# Mouse muscle 70 days vs 720 days GDS4904 aging:85

Organism: Mus musculus
Source: Enrichr library Aging Perturbations from GEO
Set type: genes differentially expressed between older and younger samples
Resource: http://www.ncbi.nlm.nih.gov/geo/

Up-regulated or higher (339):
Ifi27, Ttc9, Nckap5, Retreg1, Ndrg4, Sqstm1, 5730419F03Rik, C79240, Hpgd, Capg, Camk2b, Psat1, Ntaq1, Trf, Myom3, Hspa1b, Skap2, Agpat2, Sult2a8, Casq2, Arrdc3, Gm2897, Rras, H2-Q7, Cfap36,
Pik3ip1, Ctnnbl1, Hectd2os, Rrm2, Micu2, Fah, Tnfrsf12a, Clec7a, 4930509E16Rik, Snhg16, Rrad, Mpzl3, 2810032G03Rik, Ccdc136, Apoe, Ighm, Ltc4s, Socs3, Myh3, Dnajb6, Alb, Gpx3, Tent5c, Eda2r, Pdk4,
Dcpp2, Hbb-b1, Tmem140, Gsta1, S100a8, Igh-VJ558, 8030494B02RIK, Atf3, LOC100040645, Scd1, LOC100503214, Atp1b4, Adprhl1, Mthfd2, 1700091H14Rik, Cpne2, Ces2c, Fer, Aldh1a2, Gm20747, Cdh4, Pou4f1, Tlcd5, Gm8267, Dkk3,
Lrrcc1, Scn2a, Zwint, Tnfrsf23, Nlrc5, Smtnl1, 5730409N24Rik, Gnal, Hspb7, Ccdc162, Rcan1, Ankrd1, Ctss, Ces1f, Itgb2, 6230400D17Rik, Tmem37, 2410006H16Rik, Cyp4f39, Gm10330, Gbp10, Aldh9a1, Gm11847, Fez1, Anxa4,
Stab2, Zfp697, Astx5, Gadd45a, Gm5643, Atosa, Amy1, Abra, Ccndbp1, Arxes1, 1700049E17Rik2, Gbp6, Exoc3l4, Chrna1, Mybph, Isg20, D630024D03Rik, Ctsz, Cyfip2, Srsf5, Pdlim3, Cyp1a1, Zfand4, Hmgn2-ps1, Fos,
Snca, Rbp4, H2-Aa, Cry2, Prps1, Itpr1, Arhgap44, Cox18, Cidec, Mib1, Cxcl10, 2700079J08Rik, Gpm6a, Tmem53, Cth, Fggy, Tmem181c-ps, Pck1, Fabp5, Hspa1a, Orly, Mt2, Dnaja4, Dusp4, Lgmn,
Atl1, Tnni1, Speer4a2, Serpina3n, Lmod2, Csrp3, Supt3, Dmxl2, Mss51, Asns, Hspb1, Gstm2, Rab11fip5, Sncg, 2310001H17Rik, Trarg1, Cd68, D17H6S56E-5, LOC100045796, Dhtkd1, Asb15, Snx7, Mcm6, Serpinb1a, Mgst2,
Gm3373, Nabp1, Tmsb15l, Lgals3, 3930401B19Rik, Fam174b, Rnpc3, 4930570G19Rik, Angptl4, Spint2, Slc23a3, Ampd3, Hba-a1, Gas5, Hprt1, Rab13, Krt18, Lcn2, Maob, Tmem45b, Fbxo32, Igkj1, Lmcd1, Runx1, Postn,
Gm14022, Syt9, Cidea, Arxes2, Gm13238, 9830004L10Rik, Mmp12, Slf1, Pde8a, Hook1, Casp4, Llph, Zfp52, Chia1, Sdf2l1, Serpine1, Mctp1, Abhd6, Pln, Lrrc2, Csprs, Myl12a, Gm13889, Psg28, Mustn1,
Gm15085, Myo5a, Spg21, Myc, Nol3, 2310030G06Rik, Rpl3, Ces1d, Rasd2, Clec4d, Chchd6, Dnase1, Gpat3, Wnk3, Pacrg, GM3601, Prkar2b, Tmem71, AB124611, Vegfd, Zfp932, Pkp2, Ankrd2, Zfp593os, Hmgb2, Ccl6,
Prl2c2, Musk, Depp1, Vac14, Manf, Rab20, Apol11b, Fasn, Ppp1r1a, Jchain, Ablim1, Igkv8-30, Otud1, Ahnak2, Plekhb1, Ubxn8, Egf, BC001981, Cilp, Tnnt2, Myog, Aldh1a7, Acp5, Pgap2, Agrp,
A330023F24Rik, Asl, Ccdc122, Rictor, Ppbp, Gabarapl1, Hsd11b1, Ctxn3, Orm1, Ucp3, Htatip2, Cuzd1, Gca, Zfp600, Col7a1, Lrmda, Mvp, Nmrk2, Lyz2, Spp1, Armh4, Ftsj3, Slc25a1, Chac1, Rhpn2,
Mpeg1, E430024C06RIK, Alas2, Fam241b, Tyrobp, Amy2a4, Ppp1r14bl, Mbp, Ube2c, Inmt, 4933438K21Rik, Lilrb4a, Stk26, Gm10482, Neat1, Egr1, H2-Q10, Prkcz, Xirp1, H2-Eb1, Fcgr3, Tnip2, Pisd-ps3, 4833417J20Rik, Pisd-ps1,
Ccn1, Krt8, Sln, Sult1e1, Tecrl, H2ac23, H2-Ab1, Akr1b8, Mamdc2, Timp1, Tekt1, A130040M12Rik, Kcnab1

Down-regulated or lower (261):
1110002E22Rik, 1110059G02Rik, 1700001O22Rik, 2210419D22Rik, 2310015K22Rik, 2810019C22Rik, 3300002P13Rik, 5730414N17Rik, 5830408B19Rik, 6430571L13Rik, 6720407P12Rik, A030001D16Rik, A130064L14RIK, A930018M24Rik, Abi3bp, Ablim3, Actc1, Adamts15, Adamts2, Adamts3, Adgrl1, Adgrl2, AI317395, AI464131, Amd1,
Angptl7, Antxr1, Apbb2, Aplnr, Aqp1, Aqp4, Ar, Arhgap20, Arhgap10, Asb17, Atg9a, Auts2, AW493563, B230337E12Rik, Bace1, Barx2, BC030308, BC062258, BE949265, Bivm, C1qtnf9, C230098O21Rik, Ca14, Calcr, Calml4,
Cav3, Cbx6, Cc2d2a, Ccdc3, Cd248, Cdh11, Cdkn1b, Cdkn2b, Chad, Chodl, Chtf8, Cilp2, Cish, Cited4, Cldn25, Clec2d, Clec3b, Col11a1, Col11a2, Col1a1, Col1a2, Col22a1, Col3a1, Col4a1, Col4a2,
Col6a1, Col6a2, Col8a2, Comp, Cpxm2, Crybg3, Cxxc5, Dagla, Ddit4, Deaf1, Dhcr7, Dlat, Dnmt3a, Dusp10, Dusp23, Dusp7, Dyrk2, E030016H06Rik, E130308A19Rik, Ecrg4, Efhd1, Egfl6, F2rl3, Fam78a, Fat4,
Fbln1, Fgl2, Fibin, Fmod, Fndc5, Frat2, Frzb, Gbp7, Gdf1, Gdf10, Glb1l2, Gm10643, Gm8203, Golm2, Gpsm2, Grem2, H3c14, H3c15, Hacd1, Homer1, Igf1, Igfbp6, Irf5, Irs1, Itgbl1,
Itm2a, Jarid2, Kbtbd13, Kcna5, Kcng4, Kdelr3, Kdm6b, Kera, Klhdc3, Klhl23, Lbx1, Lingo3, Lmnb1, Lmo4, Lrp6, Lrrc38, Ltbr, Lynx1, Macir, Mafb, Map3k5, Matn4, Max, Mcf2l, Mdga1,
Metrn, Mettl21e, Mfap4, Mfsd6, Mkx, Mlf1, Mpst, Mrln, Mrtfa, Msrb1, Mup7, Mylk2, Nr1d1, Nr4a1, Nrep, Nufip2, Olfml3, Omd, Otog, P3h3, Pabpc1, Pakap, Pamr1, Pcbp4, Pcolce2,
Pdgfa, Pdgfb, Pdgfrb, Pdgfrl, Pi16, Pigt, Pip5k1a, Pitpna, Pitpnc1, Pkdcc, Plin3, Pon1, Prg4, Prkcd, Prkg1, Ptgis, Ptprf, Ptx3, Ptx4, Pwwp3b, Pxdn, Rab5c, Ramp1, Rasgrp3, Rasl11b,
Rbm38, Reck, Rftn1, Rgma, Rhob, Rian, Rin3, Zfp36, Scara3, Sec14l5, Serpinf1, Serpinh1, Setd5, Sfrp2, Sfrp4, Sh3bp5, Six2, Slc16a3, Slc26a6, Slc38a4, Slc40a1, Slc41a3, Slc9a2, Smco4, Smox,
Smtnl2, Sobp, Sparc, Spns2, Spry1, Stard8, Sytl2, Tbx21, Tfrc, Thbs2, Thra, Thy1, Tie1, Tinag, Tirap, Tmc7, Tmem184b, Tnfrsf21, Tnmd, Triobp, Ubiad1, Ubtd2, Uts2r, Vapb, Vasn,
Vasp, Vit, Wif1, Wnt5a, Zbed6, Zdbf2, Zfhx4, Zfp146, Zfp362, Zfp467, Zfta

Study: GDS4904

◆ **Aim of the task**:
Only the number is needed here: how many lines of the listing include "regulated"?

◆ **Solution for this problem**:
2